> **What needs to be done**
For the entries below, repeat exactly each line starting with the one that contains "3 H2O + Alpha" and going on through the one that contains "Subsystem: Carbohydrates and", and no others.

Records excerpted from a collection:
= Beginning of Section =
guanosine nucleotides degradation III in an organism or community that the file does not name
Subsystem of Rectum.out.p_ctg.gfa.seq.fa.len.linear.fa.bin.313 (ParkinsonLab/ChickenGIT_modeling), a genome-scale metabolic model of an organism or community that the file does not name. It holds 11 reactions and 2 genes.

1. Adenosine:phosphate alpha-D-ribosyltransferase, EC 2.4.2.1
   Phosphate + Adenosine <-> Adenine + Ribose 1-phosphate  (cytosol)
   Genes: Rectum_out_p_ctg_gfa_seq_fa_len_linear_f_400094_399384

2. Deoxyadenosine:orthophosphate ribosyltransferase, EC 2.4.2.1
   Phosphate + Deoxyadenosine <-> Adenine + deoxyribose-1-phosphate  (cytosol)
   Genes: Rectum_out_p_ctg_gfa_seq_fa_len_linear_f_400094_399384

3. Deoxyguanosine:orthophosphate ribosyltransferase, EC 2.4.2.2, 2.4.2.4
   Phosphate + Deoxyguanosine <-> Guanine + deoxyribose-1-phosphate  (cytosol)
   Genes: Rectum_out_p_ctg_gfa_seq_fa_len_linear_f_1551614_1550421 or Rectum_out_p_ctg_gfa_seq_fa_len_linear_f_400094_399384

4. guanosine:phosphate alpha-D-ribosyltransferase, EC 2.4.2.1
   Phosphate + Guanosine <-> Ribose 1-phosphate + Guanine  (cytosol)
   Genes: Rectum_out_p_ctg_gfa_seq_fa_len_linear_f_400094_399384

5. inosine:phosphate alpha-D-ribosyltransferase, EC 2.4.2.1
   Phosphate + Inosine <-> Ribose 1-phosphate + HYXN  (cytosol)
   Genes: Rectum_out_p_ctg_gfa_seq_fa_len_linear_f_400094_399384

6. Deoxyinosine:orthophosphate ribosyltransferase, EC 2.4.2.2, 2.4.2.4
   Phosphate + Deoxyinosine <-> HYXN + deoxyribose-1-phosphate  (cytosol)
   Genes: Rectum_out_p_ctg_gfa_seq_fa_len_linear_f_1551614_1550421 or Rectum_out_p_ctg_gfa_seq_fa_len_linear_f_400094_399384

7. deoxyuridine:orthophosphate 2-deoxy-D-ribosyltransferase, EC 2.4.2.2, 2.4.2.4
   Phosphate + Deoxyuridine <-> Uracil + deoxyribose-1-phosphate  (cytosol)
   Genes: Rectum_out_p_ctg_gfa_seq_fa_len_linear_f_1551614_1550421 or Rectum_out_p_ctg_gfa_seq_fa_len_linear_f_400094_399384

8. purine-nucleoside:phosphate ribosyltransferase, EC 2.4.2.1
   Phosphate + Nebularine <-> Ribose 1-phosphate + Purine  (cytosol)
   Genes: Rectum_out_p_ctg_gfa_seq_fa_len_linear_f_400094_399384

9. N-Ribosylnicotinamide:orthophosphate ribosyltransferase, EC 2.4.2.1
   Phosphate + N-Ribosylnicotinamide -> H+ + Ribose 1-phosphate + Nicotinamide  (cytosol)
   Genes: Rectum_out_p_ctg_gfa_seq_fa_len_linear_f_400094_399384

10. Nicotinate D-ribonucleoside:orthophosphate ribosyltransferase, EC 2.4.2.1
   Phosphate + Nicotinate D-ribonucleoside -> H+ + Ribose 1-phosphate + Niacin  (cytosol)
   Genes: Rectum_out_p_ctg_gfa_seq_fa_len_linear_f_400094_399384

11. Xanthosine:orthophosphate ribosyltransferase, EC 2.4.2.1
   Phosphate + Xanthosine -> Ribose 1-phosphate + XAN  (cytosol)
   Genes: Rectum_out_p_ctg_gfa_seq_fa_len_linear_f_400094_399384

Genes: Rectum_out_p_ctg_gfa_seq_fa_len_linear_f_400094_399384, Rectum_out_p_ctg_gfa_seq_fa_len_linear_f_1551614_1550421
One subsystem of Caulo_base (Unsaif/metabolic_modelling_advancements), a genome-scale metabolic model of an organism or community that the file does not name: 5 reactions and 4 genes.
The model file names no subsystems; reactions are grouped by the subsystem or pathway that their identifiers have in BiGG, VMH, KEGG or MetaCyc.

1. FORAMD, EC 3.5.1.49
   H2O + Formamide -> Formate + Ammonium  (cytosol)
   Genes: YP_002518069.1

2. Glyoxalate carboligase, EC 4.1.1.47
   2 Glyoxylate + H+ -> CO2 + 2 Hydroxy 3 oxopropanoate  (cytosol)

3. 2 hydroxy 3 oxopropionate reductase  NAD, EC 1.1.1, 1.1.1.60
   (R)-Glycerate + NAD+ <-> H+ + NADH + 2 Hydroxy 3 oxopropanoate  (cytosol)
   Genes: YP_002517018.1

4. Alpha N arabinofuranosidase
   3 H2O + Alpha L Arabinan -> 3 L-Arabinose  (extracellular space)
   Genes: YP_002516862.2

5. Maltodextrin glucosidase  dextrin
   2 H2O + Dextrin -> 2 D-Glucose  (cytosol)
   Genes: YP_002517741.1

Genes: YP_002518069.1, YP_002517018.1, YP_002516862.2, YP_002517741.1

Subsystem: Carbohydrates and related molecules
= End of Section =
= Beginning of Section =
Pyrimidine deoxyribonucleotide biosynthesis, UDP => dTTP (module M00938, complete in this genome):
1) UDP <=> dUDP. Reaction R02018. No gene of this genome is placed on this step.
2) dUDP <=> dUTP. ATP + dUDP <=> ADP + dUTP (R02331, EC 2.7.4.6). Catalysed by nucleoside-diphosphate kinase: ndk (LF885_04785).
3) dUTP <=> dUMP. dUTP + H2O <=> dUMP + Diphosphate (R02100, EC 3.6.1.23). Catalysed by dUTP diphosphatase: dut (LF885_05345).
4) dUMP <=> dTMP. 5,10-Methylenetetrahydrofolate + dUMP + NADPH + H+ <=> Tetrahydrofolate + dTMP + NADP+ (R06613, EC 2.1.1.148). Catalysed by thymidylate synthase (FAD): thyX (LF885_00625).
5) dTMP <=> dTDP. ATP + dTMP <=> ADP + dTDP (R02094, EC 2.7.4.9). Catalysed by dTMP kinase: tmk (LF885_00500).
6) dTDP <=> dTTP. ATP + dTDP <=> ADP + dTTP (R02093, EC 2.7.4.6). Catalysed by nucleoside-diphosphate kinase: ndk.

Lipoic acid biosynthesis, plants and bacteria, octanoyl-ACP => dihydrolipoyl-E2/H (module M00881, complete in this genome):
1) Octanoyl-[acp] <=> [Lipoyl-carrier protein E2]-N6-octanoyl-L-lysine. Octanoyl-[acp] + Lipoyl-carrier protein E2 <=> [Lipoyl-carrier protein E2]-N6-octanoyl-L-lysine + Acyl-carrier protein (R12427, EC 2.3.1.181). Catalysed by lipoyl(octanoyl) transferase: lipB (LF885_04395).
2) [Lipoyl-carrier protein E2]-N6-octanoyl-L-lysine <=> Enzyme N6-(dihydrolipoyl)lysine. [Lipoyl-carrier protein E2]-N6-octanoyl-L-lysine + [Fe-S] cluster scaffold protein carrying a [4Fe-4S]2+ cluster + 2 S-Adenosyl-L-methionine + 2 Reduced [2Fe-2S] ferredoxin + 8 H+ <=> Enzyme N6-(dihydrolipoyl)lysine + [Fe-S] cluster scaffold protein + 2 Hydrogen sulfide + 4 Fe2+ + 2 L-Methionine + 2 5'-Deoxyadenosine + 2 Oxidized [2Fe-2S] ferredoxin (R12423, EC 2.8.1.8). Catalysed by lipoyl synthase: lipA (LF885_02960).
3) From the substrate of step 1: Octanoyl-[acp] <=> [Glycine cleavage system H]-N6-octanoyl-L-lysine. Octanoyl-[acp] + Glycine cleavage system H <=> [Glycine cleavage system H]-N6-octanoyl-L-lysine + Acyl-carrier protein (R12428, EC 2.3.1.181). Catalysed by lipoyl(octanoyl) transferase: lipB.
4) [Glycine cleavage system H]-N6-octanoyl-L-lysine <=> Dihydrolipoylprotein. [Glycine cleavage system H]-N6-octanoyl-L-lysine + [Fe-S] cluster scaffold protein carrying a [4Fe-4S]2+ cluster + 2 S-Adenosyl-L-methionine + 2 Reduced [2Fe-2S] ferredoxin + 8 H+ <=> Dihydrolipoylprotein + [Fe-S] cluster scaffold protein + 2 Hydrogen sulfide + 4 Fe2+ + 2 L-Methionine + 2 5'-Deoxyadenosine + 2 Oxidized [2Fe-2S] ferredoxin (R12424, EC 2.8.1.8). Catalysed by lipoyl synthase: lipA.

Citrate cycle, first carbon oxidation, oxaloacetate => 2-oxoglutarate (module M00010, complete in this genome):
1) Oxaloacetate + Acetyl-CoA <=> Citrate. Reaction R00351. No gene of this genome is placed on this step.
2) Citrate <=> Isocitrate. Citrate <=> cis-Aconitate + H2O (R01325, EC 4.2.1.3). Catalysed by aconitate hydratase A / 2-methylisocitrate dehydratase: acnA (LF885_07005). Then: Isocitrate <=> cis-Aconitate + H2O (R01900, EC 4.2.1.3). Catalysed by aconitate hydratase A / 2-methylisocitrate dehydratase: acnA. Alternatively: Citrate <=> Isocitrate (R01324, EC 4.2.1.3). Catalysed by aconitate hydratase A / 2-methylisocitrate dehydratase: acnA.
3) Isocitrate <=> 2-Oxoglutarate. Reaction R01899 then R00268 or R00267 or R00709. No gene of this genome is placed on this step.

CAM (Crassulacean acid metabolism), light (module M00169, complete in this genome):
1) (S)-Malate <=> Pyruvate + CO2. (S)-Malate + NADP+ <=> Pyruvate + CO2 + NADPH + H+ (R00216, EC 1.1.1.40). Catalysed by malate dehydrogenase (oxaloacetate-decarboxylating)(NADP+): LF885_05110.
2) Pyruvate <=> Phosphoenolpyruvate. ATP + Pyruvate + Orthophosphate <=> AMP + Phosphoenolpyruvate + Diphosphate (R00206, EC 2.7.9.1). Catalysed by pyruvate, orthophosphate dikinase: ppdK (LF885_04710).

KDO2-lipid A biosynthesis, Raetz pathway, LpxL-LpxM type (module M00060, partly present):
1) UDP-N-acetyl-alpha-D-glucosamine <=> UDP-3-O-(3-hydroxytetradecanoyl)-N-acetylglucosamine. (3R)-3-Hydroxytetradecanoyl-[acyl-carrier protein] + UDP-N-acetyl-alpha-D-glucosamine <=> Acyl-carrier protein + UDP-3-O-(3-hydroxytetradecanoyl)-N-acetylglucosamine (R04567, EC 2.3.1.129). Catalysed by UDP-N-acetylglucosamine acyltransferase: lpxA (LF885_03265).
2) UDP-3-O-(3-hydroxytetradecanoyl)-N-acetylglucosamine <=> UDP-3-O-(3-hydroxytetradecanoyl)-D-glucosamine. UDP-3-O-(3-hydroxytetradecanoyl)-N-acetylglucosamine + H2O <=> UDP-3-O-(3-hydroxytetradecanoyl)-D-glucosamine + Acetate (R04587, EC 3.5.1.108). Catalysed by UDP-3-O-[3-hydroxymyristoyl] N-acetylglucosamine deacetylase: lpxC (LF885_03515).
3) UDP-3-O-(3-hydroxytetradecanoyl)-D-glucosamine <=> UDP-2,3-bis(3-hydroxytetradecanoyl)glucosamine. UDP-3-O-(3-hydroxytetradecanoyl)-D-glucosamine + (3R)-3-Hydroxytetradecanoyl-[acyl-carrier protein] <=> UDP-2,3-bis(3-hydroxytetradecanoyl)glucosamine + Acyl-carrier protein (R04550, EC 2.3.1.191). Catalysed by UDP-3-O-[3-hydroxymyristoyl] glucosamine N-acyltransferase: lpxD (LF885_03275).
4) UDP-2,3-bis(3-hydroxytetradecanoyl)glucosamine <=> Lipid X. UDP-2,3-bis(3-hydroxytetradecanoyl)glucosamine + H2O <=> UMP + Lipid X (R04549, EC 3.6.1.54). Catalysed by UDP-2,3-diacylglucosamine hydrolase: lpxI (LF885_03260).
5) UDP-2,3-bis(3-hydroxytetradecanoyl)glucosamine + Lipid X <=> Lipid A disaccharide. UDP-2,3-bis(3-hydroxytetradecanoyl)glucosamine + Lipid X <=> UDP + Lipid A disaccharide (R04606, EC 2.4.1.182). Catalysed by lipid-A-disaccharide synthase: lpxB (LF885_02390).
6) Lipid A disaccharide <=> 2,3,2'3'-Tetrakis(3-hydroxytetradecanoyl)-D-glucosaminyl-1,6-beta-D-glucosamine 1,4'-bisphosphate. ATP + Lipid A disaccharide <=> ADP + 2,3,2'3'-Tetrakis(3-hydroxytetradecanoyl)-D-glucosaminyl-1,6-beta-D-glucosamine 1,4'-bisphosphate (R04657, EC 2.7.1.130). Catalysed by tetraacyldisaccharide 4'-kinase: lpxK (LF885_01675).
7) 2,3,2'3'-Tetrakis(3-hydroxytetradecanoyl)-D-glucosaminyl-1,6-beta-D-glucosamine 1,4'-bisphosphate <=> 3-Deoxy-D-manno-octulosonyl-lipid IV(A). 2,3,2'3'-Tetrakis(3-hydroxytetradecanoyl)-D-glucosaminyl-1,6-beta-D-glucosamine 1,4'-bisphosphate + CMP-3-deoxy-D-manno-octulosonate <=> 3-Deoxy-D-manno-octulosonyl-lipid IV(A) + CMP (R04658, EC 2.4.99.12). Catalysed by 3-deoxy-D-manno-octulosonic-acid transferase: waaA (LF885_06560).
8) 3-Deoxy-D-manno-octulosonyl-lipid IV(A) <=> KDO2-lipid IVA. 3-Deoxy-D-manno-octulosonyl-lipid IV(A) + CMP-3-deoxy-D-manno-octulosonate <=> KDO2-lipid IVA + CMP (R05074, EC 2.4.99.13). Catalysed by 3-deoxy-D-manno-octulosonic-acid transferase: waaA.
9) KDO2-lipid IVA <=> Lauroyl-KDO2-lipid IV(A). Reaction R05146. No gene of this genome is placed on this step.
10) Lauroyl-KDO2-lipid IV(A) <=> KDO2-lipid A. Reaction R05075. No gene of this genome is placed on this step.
= End of Section =
= Beginning of Section =
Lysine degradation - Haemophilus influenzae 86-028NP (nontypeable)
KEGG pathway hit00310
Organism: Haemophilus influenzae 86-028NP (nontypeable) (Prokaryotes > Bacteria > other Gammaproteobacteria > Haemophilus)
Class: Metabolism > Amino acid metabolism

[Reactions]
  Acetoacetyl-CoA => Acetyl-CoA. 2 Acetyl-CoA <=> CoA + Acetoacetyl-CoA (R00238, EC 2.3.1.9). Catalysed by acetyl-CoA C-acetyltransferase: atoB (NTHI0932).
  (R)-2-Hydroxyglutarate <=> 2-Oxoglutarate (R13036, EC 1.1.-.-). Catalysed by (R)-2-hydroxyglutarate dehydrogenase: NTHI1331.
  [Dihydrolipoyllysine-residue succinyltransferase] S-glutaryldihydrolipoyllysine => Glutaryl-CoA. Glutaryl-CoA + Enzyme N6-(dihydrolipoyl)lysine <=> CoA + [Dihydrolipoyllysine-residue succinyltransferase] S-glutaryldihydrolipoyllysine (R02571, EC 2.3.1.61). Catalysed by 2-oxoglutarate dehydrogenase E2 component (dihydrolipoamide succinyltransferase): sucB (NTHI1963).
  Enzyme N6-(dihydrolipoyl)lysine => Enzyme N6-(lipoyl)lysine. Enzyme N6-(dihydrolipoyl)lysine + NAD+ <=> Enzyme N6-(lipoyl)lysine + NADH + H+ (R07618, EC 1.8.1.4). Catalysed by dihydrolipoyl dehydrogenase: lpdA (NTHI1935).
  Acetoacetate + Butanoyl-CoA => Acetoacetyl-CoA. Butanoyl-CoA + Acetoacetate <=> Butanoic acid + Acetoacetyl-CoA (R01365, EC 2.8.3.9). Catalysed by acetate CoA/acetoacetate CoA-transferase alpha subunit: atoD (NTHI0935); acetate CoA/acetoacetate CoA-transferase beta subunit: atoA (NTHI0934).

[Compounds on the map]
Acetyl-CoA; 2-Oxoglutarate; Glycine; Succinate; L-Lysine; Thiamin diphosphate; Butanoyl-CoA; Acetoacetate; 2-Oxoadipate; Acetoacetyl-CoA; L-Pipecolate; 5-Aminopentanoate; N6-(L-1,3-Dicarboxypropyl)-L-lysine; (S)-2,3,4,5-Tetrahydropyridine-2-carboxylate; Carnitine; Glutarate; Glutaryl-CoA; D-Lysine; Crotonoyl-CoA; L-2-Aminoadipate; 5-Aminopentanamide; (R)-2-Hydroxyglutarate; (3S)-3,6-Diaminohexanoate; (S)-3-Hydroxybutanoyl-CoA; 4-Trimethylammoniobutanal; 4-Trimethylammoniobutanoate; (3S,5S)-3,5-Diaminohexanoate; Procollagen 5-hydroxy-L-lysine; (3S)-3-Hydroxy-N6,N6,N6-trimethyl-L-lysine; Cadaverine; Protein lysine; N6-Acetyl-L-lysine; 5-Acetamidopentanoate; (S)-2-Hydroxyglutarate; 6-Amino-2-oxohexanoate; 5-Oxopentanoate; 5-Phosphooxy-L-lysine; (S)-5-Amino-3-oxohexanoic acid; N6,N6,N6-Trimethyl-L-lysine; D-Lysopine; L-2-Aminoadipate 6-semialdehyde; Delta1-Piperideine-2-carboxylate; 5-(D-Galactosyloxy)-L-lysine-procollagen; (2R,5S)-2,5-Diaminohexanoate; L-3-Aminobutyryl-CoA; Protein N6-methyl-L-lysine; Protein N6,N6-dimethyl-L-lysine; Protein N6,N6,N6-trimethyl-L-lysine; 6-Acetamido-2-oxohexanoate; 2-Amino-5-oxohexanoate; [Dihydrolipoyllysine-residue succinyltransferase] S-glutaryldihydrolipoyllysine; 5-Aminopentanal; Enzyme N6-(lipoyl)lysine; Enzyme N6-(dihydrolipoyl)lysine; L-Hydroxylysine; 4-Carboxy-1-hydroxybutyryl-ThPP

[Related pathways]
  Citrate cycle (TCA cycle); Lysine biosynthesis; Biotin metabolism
= End of Section =
> **Task output**
   3 H2O + Alpha L Arabinan -> 3 L-Arabinose  (extracellular space)
   Genes: YP_002516862.2

5. Maltodextrin glucosidase  dextrin
   2 H2O + Dextrin -> 2 D-Glucose  (cytosol)
   Genes: YP_002517741.1

Genes: YP_002518069.1, YP_002517018.1, YP_002516862.2, YP_002517741.1

Subsystem: Carbohydrates and related molecules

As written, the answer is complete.